**Exercise brief**
Look through the records below and collect all lines that hold the string "expression".

==== Material provided

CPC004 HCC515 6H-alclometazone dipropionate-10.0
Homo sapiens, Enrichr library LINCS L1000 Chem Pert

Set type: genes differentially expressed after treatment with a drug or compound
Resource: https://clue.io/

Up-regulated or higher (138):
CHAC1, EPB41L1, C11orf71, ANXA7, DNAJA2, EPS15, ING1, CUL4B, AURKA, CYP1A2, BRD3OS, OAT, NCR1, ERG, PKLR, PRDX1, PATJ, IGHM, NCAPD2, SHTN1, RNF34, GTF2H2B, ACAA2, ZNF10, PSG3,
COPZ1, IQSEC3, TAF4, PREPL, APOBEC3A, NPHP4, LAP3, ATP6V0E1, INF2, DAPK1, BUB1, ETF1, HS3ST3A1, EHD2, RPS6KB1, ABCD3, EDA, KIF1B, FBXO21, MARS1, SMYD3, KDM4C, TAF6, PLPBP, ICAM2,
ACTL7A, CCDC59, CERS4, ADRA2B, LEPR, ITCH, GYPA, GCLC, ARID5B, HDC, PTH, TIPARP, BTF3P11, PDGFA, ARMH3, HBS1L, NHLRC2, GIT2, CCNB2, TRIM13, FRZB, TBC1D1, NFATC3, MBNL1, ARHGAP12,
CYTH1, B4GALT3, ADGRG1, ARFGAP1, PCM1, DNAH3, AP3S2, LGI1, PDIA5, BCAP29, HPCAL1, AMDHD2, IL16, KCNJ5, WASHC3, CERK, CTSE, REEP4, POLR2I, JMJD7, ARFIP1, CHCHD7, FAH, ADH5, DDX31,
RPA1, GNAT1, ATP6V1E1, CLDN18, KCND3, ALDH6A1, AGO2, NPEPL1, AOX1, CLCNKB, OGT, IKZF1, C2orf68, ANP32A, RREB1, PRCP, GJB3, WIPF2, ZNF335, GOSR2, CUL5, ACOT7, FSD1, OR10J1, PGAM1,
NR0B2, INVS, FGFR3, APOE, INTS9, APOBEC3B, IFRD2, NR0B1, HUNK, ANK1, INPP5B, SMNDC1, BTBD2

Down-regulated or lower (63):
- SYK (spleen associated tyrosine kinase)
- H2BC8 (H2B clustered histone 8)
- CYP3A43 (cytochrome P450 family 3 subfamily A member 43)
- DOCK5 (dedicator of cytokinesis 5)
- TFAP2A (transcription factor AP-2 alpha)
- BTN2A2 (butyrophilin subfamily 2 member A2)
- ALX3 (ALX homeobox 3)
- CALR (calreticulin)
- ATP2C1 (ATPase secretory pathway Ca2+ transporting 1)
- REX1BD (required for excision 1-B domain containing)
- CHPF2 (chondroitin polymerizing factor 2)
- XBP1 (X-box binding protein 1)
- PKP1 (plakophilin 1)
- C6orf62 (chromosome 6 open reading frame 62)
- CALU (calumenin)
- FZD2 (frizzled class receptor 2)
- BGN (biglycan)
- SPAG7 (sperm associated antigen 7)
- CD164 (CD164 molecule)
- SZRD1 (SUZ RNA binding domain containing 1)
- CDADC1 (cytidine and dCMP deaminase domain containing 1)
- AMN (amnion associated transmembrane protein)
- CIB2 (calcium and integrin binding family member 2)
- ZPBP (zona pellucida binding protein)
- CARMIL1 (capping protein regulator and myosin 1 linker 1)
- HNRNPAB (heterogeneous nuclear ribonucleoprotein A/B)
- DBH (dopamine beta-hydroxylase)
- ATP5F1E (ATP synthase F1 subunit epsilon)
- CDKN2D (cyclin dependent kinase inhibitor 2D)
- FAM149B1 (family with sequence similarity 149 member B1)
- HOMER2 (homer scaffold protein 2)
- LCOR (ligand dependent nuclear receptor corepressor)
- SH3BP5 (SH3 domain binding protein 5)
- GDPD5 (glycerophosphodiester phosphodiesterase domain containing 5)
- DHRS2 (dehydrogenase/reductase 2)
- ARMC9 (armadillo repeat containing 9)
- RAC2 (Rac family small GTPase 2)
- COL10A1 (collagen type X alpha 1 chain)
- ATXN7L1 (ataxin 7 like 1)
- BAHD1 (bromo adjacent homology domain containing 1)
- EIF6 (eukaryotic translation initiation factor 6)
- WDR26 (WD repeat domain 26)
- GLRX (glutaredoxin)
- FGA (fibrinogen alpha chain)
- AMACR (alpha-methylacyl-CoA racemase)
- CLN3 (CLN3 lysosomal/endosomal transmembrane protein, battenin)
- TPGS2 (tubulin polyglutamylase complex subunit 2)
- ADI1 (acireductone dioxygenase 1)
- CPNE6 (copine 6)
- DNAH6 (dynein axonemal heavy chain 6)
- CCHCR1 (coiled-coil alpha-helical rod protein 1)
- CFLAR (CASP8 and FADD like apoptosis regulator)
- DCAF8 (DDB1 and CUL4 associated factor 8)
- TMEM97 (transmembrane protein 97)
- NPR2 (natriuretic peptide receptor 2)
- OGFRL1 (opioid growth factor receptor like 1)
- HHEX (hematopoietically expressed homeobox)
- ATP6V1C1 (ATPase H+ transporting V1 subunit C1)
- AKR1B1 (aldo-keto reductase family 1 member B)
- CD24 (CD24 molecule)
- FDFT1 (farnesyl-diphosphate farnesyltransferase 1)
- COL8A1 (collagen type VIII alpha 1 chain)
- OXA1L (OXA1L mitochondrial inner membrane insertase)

========
==== Material provided

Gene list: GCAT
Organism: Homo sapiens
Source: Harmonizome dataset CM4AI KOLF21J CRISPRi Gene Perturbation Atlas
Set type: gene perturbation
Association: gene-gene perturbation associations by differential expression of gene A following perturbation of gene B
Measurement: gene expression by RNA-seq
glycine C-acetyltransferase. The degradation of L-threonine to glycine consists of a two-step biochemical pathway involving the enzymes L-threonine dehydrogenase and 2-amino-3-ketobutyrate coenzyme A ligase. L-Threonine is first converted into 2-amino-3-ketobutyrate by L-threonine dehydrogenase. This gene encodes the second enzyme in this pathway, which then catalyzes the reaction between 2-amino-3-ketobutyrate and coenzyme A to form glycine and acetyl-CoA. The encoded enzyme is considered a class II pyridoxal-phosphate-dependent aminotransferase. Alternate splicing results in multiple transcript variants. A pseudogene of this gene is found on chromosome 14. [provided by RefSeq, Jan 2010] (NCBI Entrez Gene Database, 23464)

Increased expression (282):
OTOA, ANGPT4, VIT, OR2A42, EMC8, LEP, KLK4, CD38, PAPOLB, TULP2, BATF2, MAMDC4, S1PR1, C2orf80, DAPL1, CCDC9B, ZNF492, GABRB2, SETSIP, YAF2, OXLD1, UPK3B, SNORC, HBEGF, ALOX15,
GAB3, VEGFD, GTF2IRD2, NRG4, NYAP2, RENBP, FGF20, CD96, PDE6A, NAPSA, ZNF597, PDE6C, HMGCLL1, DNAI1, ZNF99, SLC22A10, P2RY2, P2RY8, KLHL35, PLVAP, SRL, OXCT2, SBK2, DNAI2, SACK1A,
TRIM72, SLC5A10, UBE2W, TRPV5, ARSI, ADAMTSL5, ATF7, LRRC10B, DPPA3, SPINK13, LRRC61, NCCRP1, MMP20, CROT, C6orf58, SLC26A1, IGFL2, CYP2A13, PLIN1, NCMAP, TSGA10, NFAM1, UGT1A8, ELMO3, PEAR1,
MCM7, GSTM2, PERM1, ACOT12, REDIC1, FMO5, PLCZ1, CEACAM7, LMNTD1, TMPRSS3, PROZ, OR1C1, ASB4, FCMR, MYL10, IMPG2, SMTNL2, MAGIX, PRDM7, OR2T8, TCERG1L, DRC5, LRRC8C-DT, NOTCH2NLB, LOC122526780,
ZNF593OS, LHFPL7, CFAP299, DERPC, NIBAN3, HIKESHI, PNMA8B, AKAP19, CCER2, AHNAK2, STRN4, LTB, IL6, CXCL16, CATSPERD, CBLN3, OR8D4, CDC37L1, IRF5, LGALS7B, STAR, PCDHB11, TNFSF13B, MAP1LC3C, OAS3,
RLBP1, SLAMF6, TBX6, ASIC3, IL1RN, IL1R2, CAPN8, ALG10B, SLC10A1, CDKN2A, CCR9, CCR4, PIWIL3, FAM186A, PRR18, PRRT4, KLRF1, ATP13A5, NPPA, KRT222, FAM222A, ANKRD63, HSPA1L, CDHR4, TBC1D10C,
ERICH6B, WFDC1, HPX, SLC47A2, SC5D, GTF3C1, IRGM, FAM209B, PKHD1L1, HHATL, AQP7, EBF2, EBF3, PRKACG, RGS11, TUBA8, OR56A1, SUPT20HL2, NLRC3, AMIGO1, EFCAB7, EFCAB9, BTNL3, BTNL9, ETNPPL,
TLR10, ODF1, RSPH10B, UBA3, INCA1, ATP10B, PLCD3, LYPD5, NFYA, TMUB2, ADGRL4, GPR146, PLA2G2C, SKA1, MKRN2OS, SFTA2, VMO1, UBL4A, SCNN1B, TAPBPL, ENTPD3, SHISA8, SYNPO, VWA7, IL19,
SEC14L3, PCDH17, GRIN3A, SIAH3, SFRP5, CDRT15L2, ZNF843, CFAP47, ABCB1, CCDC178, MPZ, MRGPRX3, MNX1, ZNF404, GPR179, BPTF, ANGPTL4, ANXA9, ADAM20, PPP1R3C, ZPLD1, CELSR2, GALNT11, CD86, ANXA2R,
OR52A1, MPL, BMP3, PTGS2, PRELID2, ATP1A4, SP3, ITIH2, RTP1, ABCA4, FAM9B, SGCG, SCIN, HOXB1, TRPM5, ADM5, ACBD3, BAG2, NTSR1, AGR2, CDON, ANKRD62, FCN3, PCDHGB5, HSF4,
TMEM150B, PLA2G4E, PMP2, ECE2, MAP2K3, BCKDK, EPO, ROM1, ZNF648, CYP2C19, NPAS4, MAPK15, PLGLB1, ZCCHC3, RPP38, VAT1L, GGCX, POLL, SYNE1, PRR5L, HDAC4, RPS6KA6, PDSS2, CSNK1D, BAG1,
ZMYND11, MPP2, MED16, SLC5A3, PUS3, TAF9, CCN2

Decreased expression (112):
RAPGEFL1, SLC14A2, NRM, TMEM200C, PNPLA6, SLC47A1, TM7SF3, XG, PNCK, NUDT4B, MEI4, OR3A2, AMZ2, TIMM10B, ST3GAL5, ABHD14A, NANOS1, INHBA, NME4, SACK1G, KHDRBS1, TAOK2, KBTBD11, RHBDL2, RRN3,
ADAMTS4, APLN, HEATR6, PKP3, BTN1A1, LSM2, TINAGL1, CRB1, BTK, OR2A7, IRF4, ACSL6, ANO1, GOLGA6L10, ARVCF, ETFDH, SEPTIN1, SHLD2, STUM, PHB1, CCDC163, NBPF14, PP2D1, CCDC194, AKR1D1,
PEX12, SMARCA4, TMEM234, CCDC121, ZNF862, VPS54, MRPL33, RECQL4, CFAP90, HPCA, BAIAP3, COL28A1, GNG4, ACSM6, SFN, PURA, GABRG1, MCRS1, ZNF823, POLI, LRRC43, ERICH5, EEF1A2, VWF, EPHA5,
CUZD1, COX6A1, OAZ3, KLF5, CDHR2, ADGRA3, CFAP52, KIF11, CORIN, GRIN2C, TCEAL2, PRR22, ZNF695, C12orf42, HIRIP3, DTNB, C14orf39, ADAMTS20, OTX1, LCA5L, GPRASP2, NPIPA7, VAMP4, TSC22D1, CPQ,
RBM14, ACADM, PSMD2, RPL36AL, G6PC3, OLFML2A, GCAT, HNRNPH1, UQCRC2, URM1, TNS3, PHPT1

========

**Exercise response**
Association: gene-gene perturbation associations by differential expression of gene A following perturbation of gene B
Measurement: gene expression by RNA-seq
Increased expression (282):
Decreased expression (112):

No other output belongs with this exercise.